_Exercise_: Reproduce exactly the final portion of the data: every line from the one containing "directly positively regulates (+) step 8" through the last line, inclusive.
Start of Data extracts
Model of MiR-4691-3p inhibition of cGAS-STING signaling in the cytosol (Human)
GO-CAM causal activity model. Organism: Homo sapiens.

Activities:
1. mRNA base-pairing post-transcriptional repressor activity, enabled by hsa-miR-4691-3p [PMID 37403426]
   input: STING1 [PMID 37403426]
   occurs in: cytosol [PMID 37403426]
   part of: miRNA-mediated post-transcriptional gene silencing (part of negative regulation of cGAS/STING signaling pathway (part of negative regulation of innate immune response)) [PMID 37403426]
   directly negatively regulates (-) step 4 (STING1 2',3'-cyclic GMP-AMP binding) [PMID 37403426]
2. double-stranded DNA binding, enabled by CGAS [PMID 37403426]
   occurs in: cytosol [PMID 37403426]
   part of: cGAS/STING signaling pathway (part of innate immune response) [PMID 37403426]
   directly positively regulates (+) step 3 (CGAS 2',3'-cyclic GMP-AMP synthase activity) [PMID 37403426]
3. 2',3'-cyclic GMP-AMP synthase activity, enabled by CGAS [PMID 37403426]
   occurs in: cytosol [PMID 37403426]
   part of: cGAS/STING signaling pathway (part of innate immune response) [PMID 37403426]
   provides input for step 4 (STING1 2',3'-cyclic GMP-AMP binding) [PMID 37403426]
4. 2',3'-cyclic GMP-AMP binding, enabled by STING1 [PMID 37403426]
   occurs in: endoplasmic reticulum membrane [PMID 33833439]
   part of: cGAS/STING signaling pathway (part of innate immune response) [PMID 37403426]
   directly positively regulates (+) step 5 (STING1 signaling adaptor activity) [PMID 30842653]
5. signaling adaptor activity, enabled by STING1 [PMID 25636800]
   input: TBK1 [PMID 25636800]; IRF3 [PMID 25636800]
   occurs in: endoplasmic reticulum-Golgi intermediate compartment membrane [PMID 32690950]
   part of: cGAS/STING signaling pathway [PMID 25636800]
   directly positively regulates (+) step 7 (TBK1 protein serine/threonine kinase activity) [PMID 25636800]
   indirectly positively regulates (+) step 6 (RELA DNA-binding transcription activator activity, RNA polymerase II-specific) [PMID 25636800]
6. DNA-binding transcription activator activity, RNA polymerase II-specific, enabled by RELA (part of NF-kappaB complex) [PMID 37403426]
   occurs in: nucleus [PMID 37403426]
   part of: cGAS/STING signaling pathway (part of positive regulation of cytokine production involved in inflammatory response (part of innate immune response)) [PMID 37403426]
7. protein serine/threonine kinase activity, enabled by TBK1 [PMID 37403426]
   input: IRF3 [PMID 37403426]
   occurs in: cytosol [PMID 37403426]
   part of: cGAS/STING signaling pathway (part of innate immune response) [PMID 37403426]
   directly positively regulates (+) step 8 (IRF3 DNA-binding transcription activator activity, RNA polymerase II-specific) [PMID 37403426]
8. DNA-binding transcription activator activity, RNA polymerase II-specific, enabled by IRF3 [PMID 37403426]
   occurs in: nucleus [GO_REF:0000033]
   part of: cGAS/STING signaling pathway (part of positive regulation of cytokine production involved in inflammatory response (part of innate immune response)) [PMID 37403426]

Gene products: CGAS, IRF3, RELA, STING1, TBK1, hsa-miR-4691-3p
End of Data extracts
_Exercise output_:
   directly positively regulates (+) step 8 (IRF3 DNA-binding transcription activator activity, RNA polymerase II-specific) [PMID 37403426]
8. DNA-binding transcription activator activity, RNA polymerase II-specific, enabled by IRF3 [PMID 37403426]
   occurs in: nucleus [GO_REF:0000033]
   part of: cGAS/STING signaling pathway (part of positive regulation of cytokine production involved in inflammatory response (part of innate immune response)) [PMID 37403426]

Gene products: CGAS, IRF3, RELA, STING1, TBK1, hsa-miR-4691-3p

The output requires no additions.